MEDAN, SUMUTPOS.CO – Sempat mendapat penolakan dari warga, pembangunan fasilitas objek wisata di lahan seluas 279 hektar di tiga Desa Kecamatan Ajibata, Kabupaten Toba Samosir, dilanjutkan kembali. Hal ini dilakukan setelah adanya kesepakatan antara Badan Otoritas Pariwisata Danau Toba (BOPDT) dengan masyarakat dalam pertemuan yang digelar Minggu (15/9) lalu.
Direktur Utama (Dirut) BOPDT, Arie Prasetyo menyebutkan, pengerjaan dimulai dengan pembangunan jalan dari The Nomadic Kaldera Toba Escape menuju Batu Silali sepanjang 1.900 meter dan lebar 18 meter. “Pengerjaan dilanjutkan Senin, 16 September 2019n
Setelah sempat terhenti akibat munculnya aksi protes dari masyarakat dari Desa Sigapiton pada awal pengerjaan pada Kamis, 12 September 2019 lalu,” ungkap Arie dalam jumpa pers di Kantor BOPDT di Medan, Selasa (17/9) sore.
Arie juga mengungkapkan, untuk ganti rugi tanaman warga yang terkena dampak pembangunan, tengah dilakukan penghitungan oleh tim terpadu yang dibentuk Pemkab Tobasa. Dengan begitu, keseluruhan tanaman warga akan diberikan ganti rugi. “Kita mendapatkan hak pengelolaan lahan otorita dari Negera. Dalam penyelesaian ini, kami mengacu kepada Peraturan Presiden (Perpres) Nomor 62 tahun 2018 tentang penanganan dampak sosial dari proyek strategis nasional,” jelas Arie.
Dalam Perpres itu, kata Arie, segela bentuk ganti rugi akan diberikan kepada masyarakat yang memiliki tanaman, setelah dilakukan penghitungan keseluruhannya. “Dalam Perpres ini, dampak sosial diselesaikan oleh gubernur. Tapi boleh didelegasikan kepada bupati dimana lokasinya. Karena, bupati yang paham siapa masyarakatnya, siapa menduduk lahan itu. Disepakati didalamnya, penyelesaian dilakukan oleh bupati dengan membentuk tim terpadu untuk merekomendai berapa santunan ganti rugi yang akan diberikan,” bebernya.
Arie memperkirakan, estimasi perhitungan seluruh ganti rugi sekitar Rp180 juta. Untuk proses pembayaran akan dilakukan oleh pihak ketiga.”Kita juga memberikan MoU ganti rugi dalam pinjaman. Bila mana uang tersebut sudah cair, akan dikembalikan,” ungkap Arie.
Kembali pada persoalan pembangunan jalan, BOPDT berharap pembangunan jalan yang pada tahap awal direncanakan sepanjang 1,9 km tersebut dapat berjalan lancar.

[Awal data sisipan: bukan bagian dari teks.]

Pathway: Riboflavin metabolism - Streptococcus agalactiae NGBS061
KEGG pathway sage00740
Organism: Streptococcus agalactiae NGBS061 (Prokaryotes > Bacteria > Bacilli > Streptococcus)
Class: Metabolism > Metabolism of cofactors and vitamins

Riboflavin biosynthesis, plants and bacteria, GTP => riboflavin/FMN/FAD (module M00125, complete in this genome)
1) GTP => 2,5-Diamino-6-(5-phospho-D-ribosylamino)pyrimidin-4(3H)-one. GTP + 4 H2O <=> Formate + 2,5-Diamino-6-(5-phospho-D-ribosylamino)pyrimidin-4(3H)-one + 2 Orthophosphate (R00425, EC 3.5.4.25). Catalysed by 3,4-dihydroxy 2-butanone 4-phosphate synthase / GTP cyclohydrolase II: EN72_04485.
2) 2,5-Diamino-6-(5-phospho-D-ribosylamino)pyrimidin-4(3H)-one => 5-Amino-6-(5'-phosphoribosylamino)uracil. 2,5-Diamino-6-(5-phospho-D-ribosylamino)pyrimidin-4(3H)-one + H2O <=> 5-Amino-6-(5'-phosphoribosylamino)uracil + Ammonia (R03459, EC 3.5.4.26). Catalysed by diaminohydroxyphosphoribosylaminopyrimidine deaminase / 5-amino-6-(5-phosphoribosylamino)uracil reductase: EN72_04475.
3) 5-Amino-6-(5'-phosphoribosylamino)uracil => 5-Amino-6-(5'-phospho-D-ribitylamino)uracil. 5-Amino-6-(5'-phospho-D-ribitylamino)uracil + NADP+ <=> 5-Amino-6-(5'-phosphoribosylamino)uracil + NADPH + H+ (R03458, EC 1.1.1.193). Catalysed by diaminohydroxyphosphoribosylaminopyrimidine deaminase / 5-amino-6-(5-phosphoribosylamino)uracil reductase: EN72_04475.
4) 5-Amino-6-(5'-phospho-D-ribitylamino)uracil => 5-Amino-6-(1-D-ribitylamino)uracil. 5-Amino-6-(5'-phospho-D-ribitylamino)uracil + H2O <=> 5-Amino-6-(1-D-ribitylamino)uracil + Orthophosphate (R07280, EC 3.1.3.104). Catalysed by 5-amino-6-(5-phospho-D-ribitylamino)uracil phosphatase: EN72_02170.
5) New starting compound: D-Ribulose 5-phosphate => L-3,4-Dihydroxybutan-2-one 4-phosphate. D-Ribulose 5-phosphate <=> L-3,4-Dihydroxybutan-2-one 4-phosphate + Formate (R07281, EC 4.1.99.12). Catalysed by 3,4-dihydroxy 2-butanone 4-phosphate synthase / GTP cyclohydrolase II: EN72_04485.
6) 5-Amino-6-(1-D-ribitylamino)uracil + L-3,4-Dihydroxybutan-2-one 4-phosphate => 6,7-Dimethyl-8-(D-ribityl)lumazine. 5-Amino-6-(1-D-ribitylamino)uracil + L-3,4-Dihydroxybutan-2-one 4-phosphate <=> 6,7-Dimethyl-8-(D-ribityl)lumazine + 2 H2O + Orthophosphate (R04457, EC 2.5.1.78). Catalysed by 6,7-dimethyl-8-ribityllumazine synthase: ribH (EN72_04490).
7) 6,7-Dimethyl-8-(D-ribityl)lumazine => Riboflavin. 2 6,7-Dimethyl-8-(D-ribityl)lumazine <=> Riboflavin + 5-Amino-6-(1-D-ribitylamino)uracil (R00066, EC 2.5.1.9). Catalysed by riboflavin synthase: EN72_04480.
8) Riboflavin => FMN. ATP + Riboflavin <=> ADP + FMN (R00549, EC 2.7.1.26). Catalysed by riboflavin kinase / FMN adenylyltransferase: EN72_05575.
9) FMN => FAD. ATP + FMN <=> Diphosphate + FAD (R00161, EC 2.7.7.2). Catalysed by riboflavin kinase / FMN adenylyltransferase: EN72_05575.

Further reactions
  FMN => Riboflavin. FMN + H2O <=> Riboflavin + Orthophosphate (R00548, EC 3.1.3.2). Catalysed by acid phosphatase (class B): EN72_03925.
  Dimethylallyl diphosphate => Dimethylallyl phosphate. Dimethylallyl diphosphate + H2O <=> Dimethylallyl phosphate + Orthophosphate (R12896, EC 3.6.1.-). Catalysed by ADP-ribose diphosphatase: EN72_08405.
  Prenol => Dimethylallyl phosphate. Prenol + ATP <=> Dimethylallyl phosphate + ADP (R12897, EC 2.7.1.-). Catalysed by hydroxyethylthiazole kinase: EN72_04940.

Modules complete in this genome
  Riboflavin biosynthesis, plants and bacteria, GTP => riboflavin/FMN/FAD (M00125)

Mereka menargetkan pembangunan jalan terseubut akan selesai akhir bulan ini. “Pembangunan ini juga akan memberikan dampak baik bagi pertumbuhan ekonomi masyarakat sekitar. Makanya, pembangunan harus segera dilaksanakan,” tegasnya.
Tak Ganggu Permukiman
Selain itu, Arie juga memastikan, pembangunan kawasan pariwisata terintegrasi di lahan seluas 279 hektare tak akan mengganggu permukiman warga. Begitu pula dengan pembangunan jalan pariwisata dari The Nomadic Kaldera Toba Escape menuju Batu Silali sepanjang 1.900 meter dan lebar 18 meter. “Badan Otorita tidak pernah menghancurkan rumah. Tidak mengganggu permukiman masyarakat,” jelas Arie.

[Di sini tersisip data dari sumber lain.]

KBase model GCF_000255535.1: Naphthalene degradation
Organism: Rahnella aquatilis HX2
3 reactions and 1 gene.
The model file names no subsystems; reactions are grouped by the subsystem or pathway that their identifiers have in BiGG, VMH, KEGG or MetaCyc.

- NADH + O2 + 2 H+ + 3-Methylsalicylate -> H2O + NAD + CO2 + 3-Methylcatechol in the cytosol. salicylate,NADH:oxygen oxidoreductase (1-hydroxylating,decarboxylating) (EC 1.14.13.1), encoded by Q7S_RS20450. KEGG R06915.
- NADH + O2 + 2 H+ + m-Cresotic acid -> H2O + NAD + CO2 + 4-Methylcatechol in the cytosol. salicylate,NADH:oxygen oxidoreductase (1-hydroxylating,decarboxylating) (EC 1.14.13.1), encoded by Q7S_RS20450. KEGG R06939.
- NADH + O2 + 2 H+ + 4-Hydroxymethylsalicylate -> H2O + NAD + CO2 + 4-Hydroxymethylcatechol in the cytosol. salicylate,NADH:oxygen oxidoreductase (1-hydroxylating,decarboxylating) (EC 1.14.13.1), encoded by Q7S_RS20450. KEGG R06936.
- Formate <=> CO2. Formate + NAD+ <=> H+ + CO2 + NADH (R00519, EC 1.17.1.9). Catalysed by formate dehydrogenase major subunit: HYN24_00235, fdnG (HYN24_00240); formate dehydrogenase iron-sulfur subunit: fdxH (HYN24_00245); formate dehydrogenase subunit gamma: HYN24_00250.
- 2,3-Dihydroxytoluene <=> 2-Hydroxy-6-keto-2,4-heptadienoate. 2,3-Dihydroxytoluene + Oxygen <=> 2-Hydroxy-6-keto-2,4-heptadienoate (R04089, EC 1.13.11.2). Catalysed by catechol 2,3-dioxygenase: HYN24_14160, HYN24_14235.
- Toluene <=> o-Cresol. Toluene + Oxygen + NADH + H+ <=> o-Cresol + NAD+ + H2O (R03560, EC 1.14.13.243). Catalysed by phenol/toluene 2-monooxygenase (NADH) P3/A3: HYN24_14145, HYN24_14260; phenol/toluene 2-monooxygenase (NADH) P1/A1: HYN24_14155, HYN24_14270; phenol/toluene 2-monooxygenase (NADH) P2/A2: HYN24_14150, HYN24_14265; phenol/toluene 2-monooxygenase (NADH) P4/A4: HYN24_14140, HYN24_14255; phenol/toluene 2-monooxygenase (NADH) P5/A5: HYN24_14250; phenol/toluene 2-monooxygenase (NADH) P0/A0: HYN24_14275.
- o-Cresol <=> 2,3-Dihydroxytoluene. o-Cresol + Oxygen + NADH + H+ <=> 2,3-Dihydroxytoluene + NAD+ + H2O (R03608, EC 1.14.13.243). Catalysed by phenol/toluene 2-monooxygenase (NADH) P3/A3: HYN24_14145, HYN24_14260; phenol/toluene 2-monooxygenase (NADH) P1/A1: HYN24_14155, HYN24_14270; phenol/toluene 2-monooxygenase (NADH) P2/A2: HYN24_14150, HYN24_14265; phenol/toluene 2-monooxygenase (NADH) P4/A4: HYN24_14140, HYN24_14255; phenol/toluene 2-monooxygenase (NADH) P5/A5: HYN24_14250; phenol/toluene 2-monooxygenase (NADH) P0/A0: HYN24_14275.
- Toluene <=> 3-Cresol. Toluene + Oxygen + NADPH + H+ <=> 3-Cresol + NADP+ + H2O (R03562, EC 1.14.13.-). Catalysed by toluene monooxygenase system protein A: HYN24_09680; toluene monooxygenase system protein B: HYN24_09685; toluene monooxygenase system ferredoxin subunit: HYN24_09690; toluene monooxygenase system protein D: HYN24_09695; toluene monooxygenase system protein E: HYN24_09700; toluene monooxygenase electron transfer component: HYN24_09705.
- Toluene <=> 4-Cresol. Toluene + NADH + H+ + Oxygen <=> 4-Cresol + NAD+ + H2O (R05666, EC 1.14.13.236). Catalysed by toluene monooxygenase system protein A: HYN24_09680; toluene monooxygenase system protein B: HYN24_09685; toluene monooxygenase system ferredoxin subunit: HYN24_09690; toluene monooxygenase system protein D: HYN24_09695; toluene monooxygenase system protein E: HYN24_09700; toluene monooxygenase electron transfer component: HYN24_09705.
- L-Aspartate 4-semialdehyde <=> (2S,4S)-4-Hydroxy-2,3,4,5-tetrahydrodipicolinate. L-Aspartate 4-semialdehyde + Pyruvate <=> (2S,4S)-4-Hydroxy-2,3,4,5-tetrahydrodipicolinate + H2O (R10147, EC 4.3.3.7). Catalysed by 4-hydroxy-tetrahydrodipicolinate synthase: HYN24_03870.
- 3-Hydroxypimeloyl-CoA <=> 3-Oxopimeloyl-CoA. 3-Hydroxypimeloyl-CoA + NAD+ <=> 3-Oxopimeloyl-CoA + NADH + H+ (R05305, EC 1.1.1.35). Catalysed by 3-hydroxyacyl-CoA dehydrogenase / enoyl-CoA hydratase / 3-hydroxybutyryl-CoA epimerase: HYN24_05790; 3-hydroxyacyl-CoA dehydrogenase: HYN24_05800.
- 3-Oxopimeloyl-CoA <=> Glutaryl-CoA. 3-Oxopimeloyl-CoA + CoA <=> Glutaryl-CoA + Acetyl-CoA (R05586, EC 2.3.1.16). Catalysed by acetyl-CoA acyltransferase: HYN24_05805.
- Ammonia <=> L-Glutamine. ATP + L-Glutamate + Ammonia <=> ADP + Orthophosphate + L-Glutamine (R00253, EC 6.3.1.2). Catalysed by glutamine synthetase: glnA (HYN24_13945).
- O-Succinyl-L-homoserine + Hydrogen sulfide <=> L-Homocysteine + Succinate (R01288, EC 2.5.1.-). Catalysed by O-succinylhomoserine sulfhydrylase: HYN24_11445.
- Nitrogen <=> Ammonia. 16 ATP + Nitrogen + 8 Reduced ferredoxin + 8 H+ + 16 H2O <=> 16 Orthophosphate + 16 ADP + 8 Oxidized ferredoxin + 2 Ammonia + Hydrogen (R05185, EC 1.18.6.1). Catalysed by nitrogenase molybdenum-iron protein alpha chain: nifD; nitrogenase iron protein NifH: nifH; nitrogenase molybdenum-iron protein beta chain: nifK.
- Thiosulfate <=> Sulfite. Thiosulfate + Cyanide ion <=> Sulfite + Thiocyanate (R01931, EC 2.8.1.1). Catalysed by thiosulfate/3-mercaptopyruvate sulfurtransferase: HYN24_04805.
- D-Glucose 1-phosphate <=> UDP-glucose. UTP + D-Glucose 1-phosphate <=> Diphosphate + UDP-glucose (R00289, EC 2.7.7.9). Catalysed by UTP--glucose-1-phosphate uridylyltransferase: galU (HYN24_08650), galU (HYN24_08765).
- UDP-glucose <=> UDP-glucuronate. UDP-glucose + H2O + 2 NAD+ <=> UDP-glucuronate + 2 NADH + 2 H+ (R00286, EC 1.1.1.22). Catalysed by UDPglucose 6-dehydrogenase: HYN24_10110.
- O-Phospho-L-serine <=> L-Serine. O-Phospho-L-serine + H2O <=> L-Serine + Orthophosphate (R00582, EC 3.1.3.3). Catalysed by phosphoserine phosphatase: serB (HYN24_06820); phosphoserine / homoserine phosphotransferase: thrH (HYN24_00340).
- D-Fructose 1-phosphate <=> Glycerone phosphate. D-Fructose 1-phosphate <=> Glycerone phosphate + D-Glyceraldehyde (R02568, EC 4.1.2.13). Catalysed by fructose-bisphosphate aldolase, class II: HYN24_13330.
Starch and sucrose metabolism in Staphylococcus aureus M0663
Subsystem of AGORA2 Staphylococcus aureus M0663, a genome-scale metabolic model of Staphylococcus aureus M0663, version 2.01. It holds 5 reactions and 3 genes.

1. beta-fructofuranosidase (FFSD), EC 3.2.1.26
   Water + Sucrose 6-phosphate -> D-Fructose + D-Glucose 6-phosphate  (cytosol)

2. Alpha-Glucosidase (MALT), EC 3.2.1.20
   Water + Maltose -> 2 D-glucose  (cytosol)
   Genes: B459_RS15115

3. maltose-6-phosphate hydrolase (MALT6PH), EC 3.2.1.122
   Water + Maltose 6-phosphate -> D-Glucose 6-phosphate + D-glucose  (cytosol)

4. maltose O-acetyltransferase (MALTATr), EC 2.3.1.79
   Acetyl-CoA + Maltose <-> Acetyl-maltose + Coenzyme A  (cytosol)
   Genes: B459_RS08565

5. trehalose-6-phosphate hydrolase (TRE6PH), EC 3.2.1.93
   Water + alpha,alpha-Trehalose 6-phosphate -> D-Glucose 6-phosphate + D-glucose  (cytosol)
   Genes: B459_RS05930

Lahan milik Badan Otorita yang akan dibangun, memang berdekatan dengan lima desa. Namun, dari lima desa itu, hanya tiga yang berbatasan langsung seperti Desa Sigapiton, Motung dan Pardamean Sibisa. Sedangkan dua desa lainnya tidak berbatasan langsung yakni, Desa Parsaoran Sibisa dan Horsik. “Pembangunan yang tengah dikerjakan, tidak ada berhubungan fisik dengan Desa Sigapiton. Karena posisinya berada di bawah, diapit dua tebing,” terang Arie.

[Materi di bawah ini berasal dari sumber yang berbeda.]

Glycolysis / Gluconeogenesis in an organism or community that the file does not name
Subsystem of 1114_or_mb1_mdr_rdr_dp_mb2_lib_bz_fix (JorgeAEP/JorgeEspejel_MasterThesis), a genome-scale metabolic model of an organism or community that the file does not name. It holds 21 reactions and 38 genes.
The model file names no subsystems; reactions are grouped by the subsystem or pathway that their identifiers have in BiGG, VMH, KEGG or MetaCyc.

- D-Glycerate 2-phosphate <=> H2O + Phosphoenolpyruvate in the cytosol. Enolase (EC 4.2.1.11), encoded by OCMEHE_00298. Rhea 10164, 10165; KEGG R00658; MetaNetX MNXR97932.
- ADP + H+ + Phosphoenolpyruvate => ATP + Pyruvate in the cytosol. Pyruvate kinase (EC 2.7.1.40), encoded by OCMEHE_02785. Rhea 18157, 18158; KEGG R00200; MetaNetX MNXR103371.
- Coenzyme A + Nicotinamide adenine dinucleotide + Pyruvate => Acetyl-CoA + CO2 + Nicotinamide adenine dinucleotide - reduced in the cytosol. Pyruvate dehydrogenase (EC 1.2.1.51, 1.2.4.1, 1.8.1.4, 2.3.1.12), encoded by OCMEHE_00024 or OCMEHE_01589 or (OCMEHE_02156 and OCMEHE_02579) or (OCMEHE_02446 and OCMEHE_02578) or (OCMEHE_00024 and OCMEHE_02446 and OCMEHE_02578). Rhea 28042, 28043; KEGG R00209; MetaNetX MNXR102425.
- D-Glucose 1-phosphate + H2O => D-Glucose + Phosphate in the cytosol. Glucose-1-phosphatase (EC 3.1.3.10), encoded by OCMEHE_01231 or OCMEHE_02657 or OCMEHE_03200. Rhea 19933, 19934; KEGG R00304; MetaNetX MNXR99844.
- D-Glucose (glc__bD_c) <=> D-Glucose (glc__D_c) in the cytosol. Aldose 1-epimerase (glucose), encoded by OCMEHE_01509. MetaNetX MNXR138465.
- ATP + D-Glucose => ADP + D-Glucose 6-phosphate + H+ in the cytosol. Hexokinase (D-glucose:ATP) (EC 2.7.1.1, 2.7.1.2), encoded by OCMEHE_01514 or OCMEHE_02210 or OCMEHE_02560 or OCMEHE_02913 or OCMEHE_03133. Rhea 17825, 17826; KEGG R00299; MetaNetX MNXR100612.
- D-Glucose 6-phosphate + H2O => D-Glucose + Phosphate in the cytosol. Glucose-6-phosphate phosphatase (EC 3.1.3.58, 3.1.3.9), encoded by OCMEHE_02560 or OCMEHE_02657. Rhea 16689, 16690; KEGG R00303; MetaNetX MNXR99912.
- D-Glucose 6-phosphate <=> D-Fructose 6-phosphate in the cytosol. Glucose-6-phosphate isomerase (EC 5.3.1.9), encoded by OCMEHE_02755. MetaNetX MNXR102535.
- Beta D glucose 6 phosphate <=> D-Fructose 6-phosphate in the cytosol. Glucose 6 phosphate isomerase (EC 5.3.1.9), encoded by OCMEHE_02755. KEGG R03321; MetaNetX MNXR99910.
- ATP + D-Fructose 6-phosphate => ADP + D-Fructose 1,6-bisphosphate + H+ in the cytosol. Phosphofructokinase (EC 2.7.1.11), encoded by OCMEHE_01081. Rhea 16109, 16110; MetaNetX MNXR102507.
- D-Fructose 1,6-bisphosphate <=> Dihydroxyacetone phosphate + Glyceraldehyde 3-phosphate in the cytosol. Fructose-bisphosphate aldolase (EC 4.1.2.13), encoded by OCMEHE_00236 or OCMEHE_00442 or OCMEHE_00785. Rhea 14729, 14730; KEGG R01068; MetaNetX MNXR99459.
- Dihydroxyacetone phosphate <=> Glyceraldehyde 3-phosphate in the cytosol. Triose-phosphate isomerase (EC 5.3.1.1), encoded by OCMEHE_01197 or OCMEHE_02761 or OCMEHE_02762. Rhea 18585, 18586; KEGG R01015; MetaNetX MNXR104918.
- Glyceraldehyde 3-phosphate + Nicotinamide adenine dinucleotide + Phosphate <=> 3-Phospho-D-glyceroyl phosphate + H+ + Nicotinamide adenine dinucleotide - reduced in the cytosol. Glyceraldehyde-3-phosphate dehydrogenase (EC 1.2.1.12, 1.2.1.59), encoded by OCMEHE_00683 or OCMEHE_02763. Rhea 10300, 10301; KEGG R01061; MetaNetX MNXR100040.
- 3-Phospho-D-glycerate + ATP <=> 3-Phospho-D-glyceroyl phosphate + ADP in the cytosol. Phosphoglycerate kinase (EC 2.7.2.3), encoded by OCMEHE_02762. Rhea 14801, 14802; KEGG R01512; MetaNetX MNXR102538.
- D-Fructose 1,6-bisphosphate + H2O => D-Fructose 6-phosphate + Phosphate in the cytosol. Fructose-bisphosphatase (EC 3.1.3.11), encoded by OCMEHE_00068 or OCMEHE_00235 or OCMEHE_01231 or OCMEHE_03062. Rhea 11064, 11065; MetaNetX MNXR99465.
- Dihydrolipolprotein + Nicotinamide adenine dinucleotide => H+ + Lipoylprotein + Nicotinamide adenine dinucleotide - reduced in the cytosol. Glycine-cleavage complex (EC 1.8.1.4), encoded by OCMEHE_01699. KEGG R03815; MetaNetX MNXR100069.
- ATP + D-Glucose 1-phosphate + H+ => ADPglucose + Diphosphate in the cytosol. Glucose-1-phosphate adenylyltransferase (EC 2.7.7.27), encoded by OCMEHE_00427 or OCMEHE_02735. Rhea 12120, 12121; KEGG R00948; MetaNetX MNXR100243.
- GTP + Oxaloacetate => CO2 + GDP + Phosphoenolpyruvate in the cytosol. Phosphoenolpyruvate carboxykinase (GTP) (EC 4.1.1.32), encoded by OCMEHE_00013. Rhea 10388, 10389; KEGG R00431; MetaNetX MNXR102487.
- D-Glycerate 2-phosphate <=> 3-Phospho-D-glycerate in the cytosol. Phosphoglycerate mutase (EC 5.4.2.1, 5.4.2.11, 5.4.2.12), encoded by OCMEHE_01554 or OCMEHE_02647 or OCMEHE_02727 or OCMEHE_03062. Rhea 15901, 15902; KEGG R01518; MetaNetX MNXR102547.
- Glycogen => Branching glycogen in the cytosol. 1,4-alpha-glucan branching enzyme (glycogen -> bglycogen) (EC 2.4.1.18), no gene assigned. MetaNetX MNXR100155.
- Branching glycogen => Glycogen in the cytosol. Glycogen debranching enzyme (bglycogen -> glycogen) (EC 2.4.1.18), encoded by OCMEHE_02049. MetaNetX MNXR100155.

Hanya saja, di lahan Badan Otorita itu ada tanaman yang merupakan usaha rakyat. Pertemuan sudah digelar untuk menyelesaikan persoalan tersebut pada Jumat (13/9) pekan lalu. “Bekas kawasan hutan, tidak ada yang tinggal di situ. Sudah dilakukan antisipasi untuk hindari adanya longsor, karena wilayah tebing,” imbuhnya.
Sebelumnya, BOPDT sudah mensosialisaikan kepada masyarakat. Dalam sosialisasi itu, masyarakat diberi tahu di lahan Badan Otorita itu akan dibangun perhotelan dan lainnya.
Lebih lanjut dikatakannya, nantinya mereka akan melibatkan masyarakat setempat. Tujuannya, agar masyarakat sekitar dapat ikut merasakan pembangunan kawasan pariwisata terintegrasi di yang berada di wilayah Kabupaten Toba Samsosir (Tobasa).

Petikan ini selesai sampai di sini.